** DATA EXCERPTS follows **

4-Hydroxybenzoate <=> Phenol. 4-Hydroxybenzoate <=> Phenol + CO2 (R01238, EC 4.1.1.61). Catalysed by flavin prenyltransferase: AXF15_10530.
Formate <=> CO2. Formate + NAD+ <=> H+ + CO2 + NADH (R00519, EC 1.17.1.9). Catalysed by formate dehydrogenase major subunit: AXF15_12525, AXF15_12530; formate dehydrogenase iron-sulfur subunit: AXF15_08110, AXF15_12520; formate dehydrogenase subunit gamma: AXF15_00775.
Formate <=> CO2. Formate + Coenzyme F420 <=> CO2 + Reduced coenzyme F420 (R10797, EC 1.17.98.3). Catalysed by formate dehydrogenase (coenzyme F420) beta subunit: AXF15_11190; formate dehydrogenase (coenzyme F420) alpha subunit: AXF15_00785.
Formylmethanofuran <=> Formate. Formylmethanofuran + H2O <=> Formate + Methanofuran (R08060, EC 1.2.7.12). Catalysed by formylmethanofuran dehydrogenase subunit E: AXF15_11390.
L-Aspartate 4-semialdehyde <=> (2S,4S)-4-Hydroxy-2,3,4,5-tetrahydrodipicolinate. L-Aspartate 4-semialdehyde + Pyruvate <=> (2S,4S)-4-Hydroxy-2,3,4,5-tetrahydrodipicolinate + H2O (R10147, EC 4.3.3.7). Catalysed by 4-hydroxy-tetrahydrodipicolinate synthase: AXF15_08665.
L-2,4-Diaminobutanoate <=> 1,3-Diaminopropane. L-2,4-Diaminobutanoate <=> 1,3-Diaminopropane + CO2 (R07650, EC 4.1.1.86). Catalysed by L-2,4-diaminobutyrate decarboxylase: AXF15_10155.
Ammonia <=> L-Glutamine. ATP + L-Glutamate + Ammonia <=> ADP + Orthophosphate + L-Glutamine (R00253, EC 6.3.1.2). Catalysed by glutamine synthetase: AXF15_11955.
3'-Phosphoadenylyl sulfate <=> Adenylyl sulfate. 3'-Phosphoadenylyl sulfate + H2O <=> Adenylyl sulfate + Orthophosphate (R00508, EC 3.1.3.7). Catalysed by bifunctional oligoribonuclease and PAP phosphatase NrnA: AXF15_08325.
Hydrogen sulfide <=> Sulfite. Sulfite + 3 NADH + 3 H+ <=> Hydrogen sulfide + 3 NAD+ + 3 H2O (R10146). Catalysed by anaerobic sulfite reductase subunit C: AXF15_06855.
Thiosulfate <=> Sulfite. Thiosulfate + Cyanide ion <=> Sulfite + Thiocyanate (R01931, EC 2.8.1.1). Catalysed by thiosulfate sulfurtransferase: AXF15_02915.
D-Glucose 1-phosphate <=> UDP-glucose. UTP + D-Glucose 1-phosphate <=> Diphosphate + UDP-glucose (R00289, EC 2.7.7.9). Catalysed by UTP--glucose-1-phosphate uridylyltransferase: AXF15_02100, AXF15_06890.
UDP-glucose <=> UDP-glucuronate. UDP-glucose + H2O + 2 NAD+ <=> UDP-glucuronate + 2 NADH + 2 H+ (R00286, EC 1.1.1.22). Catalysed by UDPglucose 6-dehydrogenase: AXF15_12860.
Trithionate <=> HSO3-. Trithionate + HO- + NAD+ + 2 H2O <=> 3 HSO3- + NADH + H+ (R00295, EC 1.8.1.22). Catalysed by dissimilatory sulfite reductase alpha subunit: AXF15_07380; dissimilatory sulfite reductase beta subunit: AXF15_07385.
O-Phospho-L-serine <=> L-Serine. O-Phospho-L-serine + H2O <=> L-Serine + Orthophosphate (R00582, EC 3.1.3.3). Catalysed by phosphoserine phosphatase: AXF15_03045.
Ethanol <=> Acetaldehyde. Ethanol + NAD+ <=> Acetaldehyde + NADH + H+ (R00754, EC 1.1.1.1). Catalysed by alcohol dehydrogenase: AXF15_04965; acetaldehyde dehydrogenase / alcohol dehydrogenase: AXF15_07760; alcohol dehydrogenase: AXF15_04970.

** End of DATA EXCERPTS **
** DATA EXCERPTS follows **

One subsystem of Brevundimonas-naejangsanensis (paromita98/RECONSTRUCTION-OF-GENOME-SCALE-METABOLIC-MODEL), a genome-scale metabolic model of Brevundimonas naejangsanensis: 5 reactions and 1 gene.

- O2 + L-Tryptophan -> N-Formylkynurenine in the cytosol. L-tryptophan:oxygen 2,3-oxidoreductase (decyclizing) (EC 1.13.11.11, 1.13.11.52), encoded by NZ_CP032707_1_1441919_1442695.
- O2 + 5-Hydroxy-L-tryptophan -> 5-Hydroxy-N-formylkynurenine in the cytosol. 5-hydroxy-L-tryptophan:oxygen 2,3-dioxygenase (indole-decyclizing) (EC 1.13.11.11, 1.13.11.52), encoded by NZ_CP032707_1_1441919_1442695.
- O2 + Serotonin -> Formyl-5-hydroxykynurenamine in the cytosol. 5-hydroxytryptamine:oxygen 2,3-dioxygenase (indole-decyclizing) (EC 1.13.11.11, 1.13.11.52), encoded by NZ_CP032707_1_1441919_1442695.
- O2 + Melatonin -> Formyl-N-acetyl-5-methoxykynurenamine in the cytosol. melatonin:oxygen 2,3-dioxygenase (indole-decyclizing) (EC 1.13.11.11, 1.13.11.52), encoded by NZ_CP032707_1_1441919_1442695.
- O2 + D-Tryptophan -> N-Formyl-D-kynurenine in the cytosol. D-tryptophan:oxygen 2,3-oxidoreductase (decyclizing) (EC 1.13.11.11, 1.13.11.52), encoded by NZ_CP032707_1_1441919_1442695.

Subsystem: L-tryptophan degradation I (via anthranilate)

** End of DATA EXCERPTS **

*TASK ITEM*:
What are the lines above, starting at the one with "- O2 + Melatonin" and ending at the one with "Subsystem: L-tryptophan degradation"? Give them again exactly, and only them.

*SOLVED PROBLEM*:
- O2 + Melatonin -> Formyl-N-acetyl-5-methoxykynurenamine in the cytosol. melatonin:oxygen 2,3-dioxygenase (indole-decyclizing) (EC 1.13.11.11, 1.13.11.52), encoded by NZ_CP032707_1_1441919_1442695.
- O2 + D-Tryptophan -> N-Formyl-D-kynurenine in the cytosol. D-tryptophan:oxygen 2,3-oxidoreductase (decyclizing) (EC 1.13.11.11, 1.13.11.52), encoded by NZ_CP032707_1_1441919_1442695.

Subsystem: L-tryptophan degradation I (via anthranilate)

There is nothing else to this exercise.